The Route 66 wall mural in Winslow, Arizona.

Jane Siegel/Travel + Leisure


Entering Death Valley National Park, we stopped at the first overlook, Zabriskie Point. The view was shocking: miles and miles of rock—mudstone badlands—filling the horizon. People were scrabbling over these enormous piles far off in the distance.

It was just before Christmas, and The Inn at Death Valley, a restored adobe compound set in a desert-oasis garden, was decorated with pinyon pine. Frank Sinatra’s voice, singing Christmas songs, wafted in the air.

From our first view of El Capitan and Half Dome, Yosemite felt big—big sky, big climbs, big views. The valley is ringed by monumental granite walls, made famous by photographer Ansel Adams. On our second night, we visited The Ahwahnee hotel for dinner. Walking into the dining room, we were overwhelmed by the height of the windows at one end and the timbered ceiling beams above us. When we left Yosemite, snow was just starting to fall.

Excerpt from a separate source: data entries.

GO term: histone H3K56ac reader activity
Species: Aspergillus nidulans FGSC A4
Database: Gene Ontology annotations
Description: A histone reader that recognizes a histone H3 acetylated at lysine 56.
Identifier: GO:0140129
Parent terms: is a histone H3 reader activity
Aspect: molecular function
Evidence codes: IEA electronic annotation

Genes annotated directly (1):
- gcnE (histone acetyltransferase GCN5): enables, IEA
Disease: combined oxidative phosphorylation deficiency 27
Species: Xenopus laevis
Database: Alliance of Genome Resources disease annotations
Description: A combined oxidative phosphorylation deficiency that has material basis in homozygous or compound heterozygous mutation in the CARS2 gene on chromosome 13q34.
Identifier: DOID:0111489
Synonyms: CARS2-RELATED CONDITION; combined oxidative phosphorylation defect type 27; COXPD27
Parent terms: is a autosomal recessive disease; is a combined oxidative phosphorylation deficiency
Evidence codes: IEA electronic annotation

Associated genes (1):
- cars2.L (cysteinyl-tRNA synthetase 2, mitochondrial L homeolog): implicated via orthology, IEA based on CARS2 (Hsa)
Organism: Mus musculus
Source: Alliance of Genome Resources curated wild-type expression
Aspect: anatomical structure

Genes expressed here (27):
- Adam11 (a disintegrin and metallopeptidase domain 11): (TS28, RNA in situ) PMID:12088751
- Anxa7 (annexin A7): (TS28, immunohistochemistry) PMID:15819996
- Cdh6 (cadherin 6): (TS26, RNA in situ) PMID:10764649
- Ctnnd2 (catenin delta 2): (TS28, immunohistochemistry) PMID:10753311
- Epha5 (Eph receptor A5): (TS25, RNA in situ) PMID:9221918
- Fmr1 (fragile X messenger ribonucleoprotein 1): (TS28, northern) PMID:19362146
- Fos (Fos proto-oncogene, AP-1 transcription factor subunit): (TS28, RT-PCR) PMID:24633737
- Fut4 (fucosyltransferase 4): (TS26, immunohistochemistry) PMID:9174259; (TS28, immunohistochemistry) PMID:9174259
- Gfap (glial fibrillary acidic protein): (TS28, immunohistochemistry) PMID:15819996
- Itln1 (intelectin 1 (galactofuranose binding)): (TS28, immunohistochemistry) PMID:15222482
- Itpk1 (inositol 1,3,4-triphosphate 5/6 kinase): (TS28, knock-in reporter) PMID:19482943
- Kat5 (K(lysine) acetyltransferase 5): (TS28, northern) PMID:19362146
- Kmt5b (lysine methyltransferase 5B): (TS28, RNA in situ) PMID:36897941
- Lmf1 (lipase maturation factor 1): (TS26, RT-PCR) PMID:25302068
- Lsamp (limbic system-associated membrane protein): (TS28, RNA in situ) PMID:9221918; (TS28, RT-PCR) PMID:24633737
- Med1 (mediator complex subunit 1): (TS28, RNA in situ) PMID:12270043
- Nrgn (neurogranin): (TS26, RNA in situ) PMID:34248495
- Psap (prosaposin): (TS28, RT-PCR) PMID:15469878
- Psen1 (presenilin 1): (TS28, RNA in situ) PMID:22796216; (TS26, RNA in situ) PMID:22796216; 1 more
- Psen2 (presenilin 2): (TS27, RNA in situ) PMID:22796216; (TS28, RNA in situ) PMID:22796216; 1 more
- Rara (retinoic acid receptor, alpha): (TS28, immunohistochemistry) PMID:8174226
- Rarb (retinoic acid receptor, beta): (TS28, immunohistochemistry) PMID:8174226
- Rarg (retinoic acid receptor, gamma): (TS28, immunohistochemistry) PMID:8174226
- Sebox (SEBOX homeobox): (TS28, RNA in situ) PMID:10922053
- Slc29a4 (solute carrier family 29 (nucleoside transporters), member 4): (TS28, RNA in situ) PMID:17408864
- Srrm3 (serine/arginine repetitive matrix 3): (TS28, RT-PCR) PMID:30995482
- Trim9 (tripartite motif-containing 9): (TS28, western) PMID:20085810

Further genes annotated to more specific terms (16):
- Prc1 (protein regulator of cytokinesis 1)
- Unc5d (unc-5 netrin receptor D)
- Lrrk2 (leucine-rich repeat kinase 2)
- Elmo2 (engulfment and cell motility 2)
- Gadd45g (growth arrest and DNA-damage-inducible 45 gamma)
- Elmo3 (engulfment and cell motility 3)
- Gadd45a (growth arrest and DNA-damage-inducible 45 alpha)
- Elmo1 (engulfment and cell motility 1)
- Pttg1 (pituitary tumor-transforming gene 1)
- Gadd45b (growth arrest and DNA-damage-inducible 45 beta)
- Id2 (inhibitor of DNA binding 2)
- Wfs1 (wolframin ER transmembrane glycoprotein)
- Tafa1 (TAFA chemokine like family member 1)
- Calb2 (calbindin 2)
- Arc (activity regulated cytoskeletal-associated protein)
- Tlr9 (toll-like receptor 9)

Structure: temporal lobe
Identifier: EMAPA:18797
Parent terms: part of telencephalon
Child terms with annotated genes: temporal lobe marginal layer (1); temporal lobe ventricular layer (2); auditory cortex (17); temporal cortex association area (3)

Our last national park before the holidays was the Redwood. It was wet with rain, but silent under the protection of the big trees. We hiked quietly through the park, the only sounds the squishing of our shoes and the dripping of water onto our heads.

The iconic Joshua trees in Californias Joshua Tree National Park.

Jane Siegel/Travel + Leisure


In January, we visited Sequoia National Park, California wine country, and Palm Springs, followed by Joshua Tree and Saguaro national parks. In Carlsbad Caverns, we walked 750 feet down into the earth, met at every turn with calcite formations.

Big Bend National Park is in the southwest corner of Texas, along the Rio Grande. It’s one of the biggest and most remote national parks, with 1,250 square miles that includes the Chihuahuan Desert, the Chisos Mountains, and spectacular river canyons. We hiked Santa Elena Canyon, its sheer walls rising in Mexico barely a stone’s throw away.

Traveling through Big Bend National Park in Texas.

Jane Siegel/Travel + Leisure


Our last park was a national parkway, the Natchez Trace, which follows an ancient trail used by Native Americans and explorers such as Daniel Boone, from Natchez, Mississippi, to Memphis, Tennessee. We hiked parts of the Sunken Trace, a portion so deeply worn down that its walls can reach up to 15 feet above the trail.

We arrived back in Michigan on Feb. 1, 2025. Rosie is now in storage, waiting for the next adventure. And I am itching to get back out again. The national parks restored in me a childlike sense of wonder. Every day brought something new to see.

You should go. And when you see the next T+L contest, enter it. You might be surprised by what happens next.